What is needed is an exact copy of the data that follows.
Segment Start: ENTRIES PROVIDED
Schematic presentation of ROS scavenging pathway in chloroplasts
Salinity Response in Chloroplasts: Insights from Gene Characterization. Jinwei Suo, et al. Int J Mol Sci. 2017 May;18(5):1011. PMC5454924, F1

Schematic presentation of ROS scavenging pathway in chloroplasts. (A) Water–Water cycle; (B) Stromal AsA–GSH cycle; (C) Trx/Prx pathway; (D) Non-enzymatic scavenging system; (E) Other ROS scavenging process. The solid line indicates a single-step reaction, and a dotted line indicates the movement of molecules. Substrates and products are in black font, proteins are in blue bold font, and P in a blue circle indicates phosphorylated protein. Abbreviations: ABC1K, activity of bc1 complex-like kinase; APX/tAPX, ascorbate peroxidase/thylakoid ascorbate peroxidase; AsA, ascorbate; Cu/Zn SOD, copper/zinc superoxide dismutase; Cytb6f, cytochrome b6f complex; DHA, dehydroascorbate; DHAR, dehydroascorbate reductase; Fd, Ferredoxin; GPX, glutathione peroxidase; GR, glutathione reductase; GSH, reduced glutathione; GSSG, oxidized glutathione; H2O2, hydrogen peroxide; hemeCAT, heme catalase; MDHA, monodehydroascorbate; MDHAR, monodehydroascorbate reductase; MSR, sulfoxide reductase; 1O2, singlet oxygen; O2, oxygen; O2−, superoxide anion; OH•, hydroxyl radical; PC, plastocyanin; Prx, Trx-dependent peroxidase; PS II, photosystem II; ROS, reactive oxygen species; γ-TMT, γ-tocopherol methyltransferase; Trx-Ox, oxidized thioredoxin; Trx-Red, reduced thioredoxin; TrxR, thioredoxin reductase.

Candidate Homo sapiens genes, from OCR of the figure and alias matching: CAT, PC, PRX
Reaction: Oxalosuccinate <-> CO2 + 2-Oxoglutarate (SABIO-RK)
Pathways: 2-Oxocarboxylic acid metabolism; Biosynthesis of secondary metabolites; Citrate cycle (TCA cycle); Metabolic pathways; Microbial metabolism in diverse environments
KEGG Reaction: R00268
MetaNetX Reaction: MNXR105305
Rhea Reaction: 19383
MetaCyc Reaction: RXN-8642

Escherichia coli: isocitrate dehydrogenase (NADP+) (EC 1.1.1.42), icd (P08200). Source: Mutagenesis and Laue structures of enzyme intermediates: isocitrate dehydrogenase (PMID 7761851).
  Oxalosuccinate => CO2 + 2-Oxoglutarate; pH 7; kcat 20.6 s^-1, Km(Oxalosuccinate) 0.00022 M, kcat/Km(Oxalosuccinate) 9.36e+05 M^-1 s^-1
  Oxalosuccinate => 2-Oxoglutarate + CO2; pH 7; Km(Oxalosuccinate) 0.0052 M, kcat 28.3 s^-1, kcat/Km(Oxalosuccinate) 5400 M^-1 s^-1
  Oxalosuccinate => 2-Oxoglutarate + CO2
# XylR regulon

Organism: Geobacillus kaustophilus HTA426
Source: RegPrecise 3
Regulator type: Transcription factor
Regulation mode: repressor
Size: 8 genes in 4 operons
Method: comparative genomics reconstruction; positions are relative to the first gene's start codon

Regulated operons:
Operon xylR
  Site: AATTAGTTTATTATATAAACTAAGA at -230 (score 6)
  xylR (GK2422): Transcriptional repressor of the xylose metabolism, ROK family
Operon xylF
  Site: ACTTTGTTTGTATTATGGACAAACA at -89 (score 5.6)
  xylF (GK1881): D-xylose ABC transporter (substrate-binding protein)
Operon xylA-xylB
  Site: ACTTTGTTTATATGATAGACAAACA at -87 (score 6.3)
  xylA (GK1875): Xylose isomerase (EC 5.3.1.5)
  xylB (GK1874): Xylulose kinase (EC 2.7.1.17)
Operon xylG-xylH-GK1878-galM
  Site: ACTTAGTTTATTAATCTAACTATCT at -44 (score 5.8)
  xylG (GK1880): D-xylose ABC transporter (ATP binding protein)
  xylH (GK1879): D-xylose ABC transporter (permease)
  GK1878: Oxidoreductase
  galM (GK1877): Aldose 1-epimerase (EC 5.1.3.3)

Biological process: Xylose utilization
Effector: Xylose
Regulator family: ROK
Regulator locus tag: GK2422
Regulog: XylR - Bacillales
Segment End: ENTRIES PROVIDED
WRITTEN SOLUTION
Schematic presentation of ROS scavenging pathway in chloroplasts
Salinity Response in Chloroplasts: Insights from Gene Characterization. Jinwei Suo, et al. Int J Mol Sci. 2017 May;18(5):1011. PMC5454924, F1

Schematic presentation of ROS scavenging pathway in chloroplasts. (A) Water–Water cycle; (B) Stromal AsA–GSH cycle; (C) Trx/Prx pathway; (D) Non-enzymatic scavenging system; (E) Other ROS scavenging process. The solid line indicates a single-step reaction, and a dotted line indicates the movement of molecules. Substrates and products are in black font, proteins are in blue bold font, and P in a blue circle indicates phosphorylated protein. Abbreviations: ABC1K, activity of bc1 complex-like kinase; APX/tAPX, ascorbate peroxidase/thylakoid ascorbate peroxidase; AsA, ascorbate; Cu/Zn SOD, copper/zinc superoxide dismutase; Cytb6f, cytochrome b6f complex; DHA, dehydroascorbate; DHAR, dehydroascorbate reductase; Fd, Ferredoxin; GPX, glutathione peroxidase; GR, glutathione reductase; GSH, reduced glutathione; GSSG, oxidized glutathione; H2O2, hydrogen peroxide; hemeCAT, heme catalase; MDHA, monodehydroascorbate; MDHAR, monodehydroascorbate reductase; MSR, sulfoxide reductase; 1O2, singlet oxygen; O2, oxygen; O2−, superoxide anion; OH•, hydroxyl radical; PC, plastocyanin; Prx, Trx-dependent peroxidase; PS II, photosystem II; ROS, reactive oxygen species; γ-TMT, γ-tocopherol methyltransferase; Trx-Ox, oxidized thioredoxin; Trx-Red, reduced thioredoxin; TrxR, thioredoxin reductase.

Candidate Homo sapiens genes, from OCR of the figure and alias matching: CAT, PC, PRX
Reaction: Oxalosuccinate <-> CO2 + 2-Oxoglutarate (SABIO-RK)
Pathways: 2-Oxocarboxylic acid metabolism; Biosynthesis of secondary metabolites; Citrate cycle (TCA cycle); Metabolic pathways; Microbial metabolism in diverse environments
KEGG Reaction: R00268
MetaNetX Reaction: MNXR105305
Rhea Reaction: 19383
MetaCyc Reaction: RXN-8642

Escherichia coli: isocitrate dehydrogenase (NADP+) (EC 1.1.1.42), icd (P08200). Source: Mutagenesis and Laue structures of enzyme intermediates: isocitrate dehydrogenase (PMID 7761851).
  Oxalosuccinate => CO2 + 2-Oxoglutarate; pH 7; kcat 20.6 s^-1, Km(Oxalosuccinate) 0.00022 M, kcat/Km(Oxalosuccinate) 9.36e+05 M^-1 s^-1
  Oxalosuccinate => 2-Oxoglutarate + CO2; pH 7; Km(Oxalosuccinate) 0.0052 M, kcat 28.3 s^-1, kcat/Km(Oxalosuccinate) 5400 M^-1 s^-1
  Oxalosuccinate => 2-Oxoglutarate + CO2
# XylR regulon

Organism: Geobacillus kaustophilus HTA426
Source: RegPrecise 3
Regulator type: Transcription factor
Regulation mode: repressor
Size: 8 genes in 4 operons
Method: comparative genomics reconstruction; positions are relative to the first gene's start codon

Regulated operons:
Operon xylR
  Site: AATTAGTTTATTATATAAACTAAGA at -230 (score 6)
  xylR (GK2422): Transcriptional repressor of the xylose metabolism, ROK family
Operon xylF
  Site: ACTTTGTTTGTATTATGGACAAACA at -89 (score 5.6)
  xylF (GK1881): D-xylose ABC transporter (substrate-binding protein)
Operon xylA-xylB
  Site: ACTTTGTTTATATGATAGACAAACA at -87 (score 6.3)
  xylA (GK1875): Xylose isomerase (EC 5.3.1.5)
  xylB (GK1874): Xylulose kinase (EC 2.7.1.17)
Operon xylG-xylH-GK1878-galM
  Site: ACTTAGTTTATTAATCTAACTATCT at -44 (score 5.8)
  xylG (GK1880): D-xylose ABC transporter (ATP binding protein)
  xylH (GK1879): D-xylose ABC transporter (permease)
  GK1878: Oxidoreductase
  galM (GK1877): Aldose 1-epimerase (EC 5.1.3.3)

Biological process: Xylose utilization
Effector: Xylose
Regulator family: ROK
Regulator locus tag: GK2422
Regulog: XylR - Bacillales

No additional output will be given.